第5章 【五条悟】勿忘草の悪魔 II**


「……ここ、なんの部屋だろ」



リビングや寝室、バスルームには自由に出入りしているけれど、この奥の部屋だけは入ったことがない。
いつもドアが閉ざされていて、五条さんが出入りしているところも、見たことがなかった。


物置かな?
せっかくだし、ここも掃除しておこうかな。


私は深く考えないまま、そのドアノブに手を伸ばした。
ノブを回そうとした――その瞬間。



「――何してるの」

「ひゃっ!?」



振り返ると、そこには、出かけていたはずの五条さんが立っていた。



「ご、五条さん……っ、お仕事に行ったんじゃ……」

「スマホ忘れてね」



目隠しのせいで表情の全部は見えない。
それなのに、今の五条さんが笑っていないことだけは、はっきりわかった。



「あ、あの……お掃除、しようかと……」



私が震える声でそう言うと、五条さんは無言のまま私の手首を掴み、ドアノブから引き離した。



「……」

「は、はい……」

「そこは掃除しなくていいから」

「……っ、ごめんなさい」



はっきりとは言わなかったけど。
この部屋には入るなと言っていることが、どんなに鈍い私でもわかる。


それから五条さんは、何事もなかったみたいにいつもの軽い空気を纏って、私の頭をぽんぽんと撫でた。
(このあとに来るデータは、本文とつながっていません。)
Lactobacillus plantarum strain RI-162 (Tjmoutinho/Lactobacillus): Drug metabolism - cytochrome P450
Organism: Lactiplantibacillus plantarum
3 reactions and 5 genes.
The model file names no subsystems; reactions are grouped by the subsystem or pathway that their identifiers have in BiGG, VMH, KEGG or MetaCyc.

1. 4-hydroxy-5-phenyltetrahydro-1,3-oxazin-2-one:NAD+ oxidoreductase, EC 1.1.1.1
   NAD + 4-Hydroxy-5-phenyltetrahydro-1,3-oxazin-2-one <=> NADH + H+ + 5-Phenyl-1,3-oxazinane-2,4-dione  (cytosol)
   Genes: 1590_._356_._peg_._1224 or 1590_._356_._peg_._2310 or 1590_._356_._peg_._263 or 1590_._356_._peg_._2674 or 1590_._356_._peg_._3044

2. alcophosphamide:NAD+ oxidoreductase, EC 1.1.1.1
   NADH + H+ + Aldophosphamide <=> NAD + Alcophosphamide  (cytosol)
   Genes: 1590_._356_._peg_._1224 or 1590_._356_._peg_._2310 or 1590_._356_._peg_._263 or 1590_._356_._peg_._2674 or 1590_._356_._peg_._3044

3. 2-phenyl-1,3-propanediol monocarbamate:NAD+ oxidoreductase, EC 1.1.1.1
   NAD + 2-Phenyl-1,3-propanediol monocarbamate <=> NADH + H+ + 3-Carbamoyl-2-phenylpropionaldehyde  (cytosol)
   Genes: 1590_._356_._peg_._1224 or 1590_._356_._peg_._2310 or 1590_._356_._peg_._263 or 1590_._356_._peg_._2674 or 1590_._356_._peg_._3044

Genes: 1590_._356_._peg_._1224, 1590_._356_._peg_._2310, 1590_._356_._peg_._263, 1590_._356_._peg_._2674, 1590_._356_._peg_._3044
  (S)-3-Hydroxybutanoyl-CoA <=> Crotonoyl-CoA. (S)-3-Hydroxybutanoyl-CoA <=> Crotonoyl-CoA + H2O (R03026, EC 4.2.1.17). Catalysed by enoyl-CoA hydratase: paaF (MP3633_1155); 3-hydroxyacyl-CoA dehydrogenase / enoyl-CoA hydratase / 3-hydroxybutyryl-CoA epimerase / enoyl-CoA isomerase: MP3633_2468.
  5-Phosphoribosylamine <=> 5'-Phosphoribosylglycinamide. ATP + 5-Phosphoribosylamine + Glycine <=> ADP + Orthophosphate + 5'-Phosphoribosylglycinamide (R04144, EC 6.3.4.13). Catalysed by phosphoribosylamine---glycine ligase: purD (MP3633_1241).
  5'-Phosphoribosylglycinamide <=> 5'-Phosphoribosyl-N-formylglycinamide. 10-Formyltetrahydrofolate + 5'-Phosphoribosylglycinamide <=> Tetrahydrofolate + 5'-Phosphoribosyl-N-formylglycinamide (R04325, EC 2.1.2.2). Catalysed by phosphoribosylglycinamide formyltransferase 1: MP3633_1398.
  5'-Phosphoribosyl-N-formylglycinamide <=> 2-(Formamido)-N1-(5'-phosphoribosyl)acetamidine. ATP + 5'-Phosphoribosyl-N-formylglycinamide + L-Glutamine + H2O <=> ADP + Orthophosphate + 2-(Formamido)-N1-(5'-phosphoribosyl)acetamidine + L-Glutamate (R04463, EC 6.3.5.3). Catalysed by phosphoribosylformylglycinamidine synthase: MP3633_0394.
  2-(Formamido)-N1-(5'-phosphoribosyl)acetamidine <=> Aminoimidazole ribotide. ATP + 2-(Formamido)-N1-(5'-phosphoribosyl)acetamidine <=> ADP + Orthophosphate + Aminoimidazole ribotide (R04208, EC 6.3.3.1). Catalysed by phosphoribosylformylglycinamidine cyclo-ligase: MP3633_1399.
  Aminoimidazole ribotide <=> 5-Carboxyamino-1-(5-phospho-D-ribosyl)imidazole. ATP + Aminoimidazole ribotide + HCO3- <=> ADP + Orthophosphate + 5-Carboxyamino-1-(5-phospho-D-ribosyl)imidazole (R07404, EC 6.3.4.18). Catalysed by 5-(carboxyamino)imidazole ribonucleotide synthase: purK (MP3633_2943).
  5-Carboxyamino-1-(5-phospho-D-ribosyl)imidazole <=> 1-(5-Phospho-D-ribosyl)-5-amino-4-imidazolecarboxylate (R07405, EC 5.4.99.18). Catalysed by 5-(carboxyamino)imidazole ribonucleotide mutase: purE (MP3633_2942).
  1-(5-Phospho-D-ribosyl)-5-amino-4-imidazolecarboxylate <=> 1-(5'-Phosphoribosyl)-5-amino-4-(N-succinocarboxamide)-imidazole. ATP + 1-(5-Phospho-D-ribosyl)-5-amino-4-imidazolecarboxylate + L-Aspartate <=> ADP + Orthophosphate + 1-(5'-Phosphoribosyl)-5-amino-4-(N-succinocarboxamide)-imidazole (R04591, EC 6.3.2.6). Catalysed by phosphoribosylaminoimidazole-succinocarboxamide synthase: MP3633_1924.
  1-(5'-Phosphoribosyl)-5-amino-4-(N-succinocarboxamide)-imidazole <=> 1-(5'-Phosphoribosyl)-5-amino-4-imidazolecarboxamide. 1-(5'-Phosphoribosyl)-5-amino-4-(N-succinocarboxamide)-imidazole <=> Fumarate + 1-(5'-Phosphoribosyl)-5-amino-4-imidazolecarboxamide (R04559, EC 4.3.2.2). Catalysed by adenylosuccinate lyase: MP3633_0995.
  1-(5'-Phosphoribosyl)-5-amino-4-imidazolecarboxamide <=> 1-(5'-Phosphoribosyl)-5-formamido-4-imidazolecarboxamide. 10-Formyltetrahydrofolate + 1-(5'-Phosphoribosyl)-5-amino-4-imidazolecarboxamide <=> Tetrahydrofolate + 1-(5'-Phosphoribosyl)-5-formamido-4-imidazolecarboxamide (R04560, EC 2.1.2.3). Catalysed by phosphoribosylaminoimidazolecarboxamide formyltransferase / IMP cyclohydrolase: MP3633_1242.
  (2S,3S)-3-Hydroxy-2-methylbutanoyl-CoA <=> 2-Methylacetoacetyl-CoA. (2S,3S)-3-Hydroxy-2-methylbutanoyl-CoA + NAD+ <=> 2-Methylacetoacetyl-CoA + NADH + H+ (R04203, EC 1.1.1.35). Catalysed by 3-hydroxyacyl-CoA dehydrogenase / enoyl-CoA hydratase / 3-hydroxybutyryl-CoA epimerase / enoyl-CoA isomerase: MP3633_2468.
  (2S,3S)-3-Hydroxy-2-methylbutanoyl-CoA <=> 2-Methylbut-2-enoyl-CoA. (2S,3S)-3-Hydroxy-2-methylbutanoyl-CoA <=> 2-Methylbut-2-enoyl-CoA + H2O (R04204, EC 4.2.1.17). Catalysed by enoyl-CoA hydratase: paaF; 3-hydroxyacyl-CoA dehydrogenase / enoyl-CoA hydratase / 3-hydroxybutyryl-CoA epimerase / enoyl-CoA isomerase: MP3633_2468.
  2-Octaprenyl-6-methoxy-1,4-benzoquinone <=> 2-Octaprenyl-3-methyl-6-methoxy-1,4-benzoquinone. 2-Octaprenyl-6-methoxy-1,4-benzoquinone + S-Adenosyl-L-methionine <=> 2-Octaprenyl-3-methyl-6-methoxy-1,4-benzoquinone + S-Adenosyl-L-homocysteine (R04990). Catalysed by demethylmenaquinone methyltransferase / 2-methoxy-6-polyprenyl-1,4-benzoquinol methylase: MP3633_3279.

「そうだ。の好きなプリン、冷蔵庫に入ってるから。おやつに食べて」

「あ、ありがとうございます……」

「じゃ、僕は行くね。戸締まりしっかりねー」



ひらひらと手を振りながら、五条さんは玄関へと向かっていった。
パタン、とドアが閉まる音が響く。


残された私は、五条さんに掴まれた手首を押さえ、目の前にある部屋を見つめた。


(……この部屋には、一体何があるの)


どうしてこんなに、胸がぎゅっと締め付けられるみたいに痛いんだろう。


私がどんなに失敗しても、恥ずかしいところを見られても、呆れながら笑ってくれていた五条さん。

その優しさに、私はいつの間にか甘えていたのかもしれない。
何をしても許されていると、どこかで思っていた。


五条さんには、絶対に私を立ち入らせない『聖域』がある。
そのことを、今日初めて知った。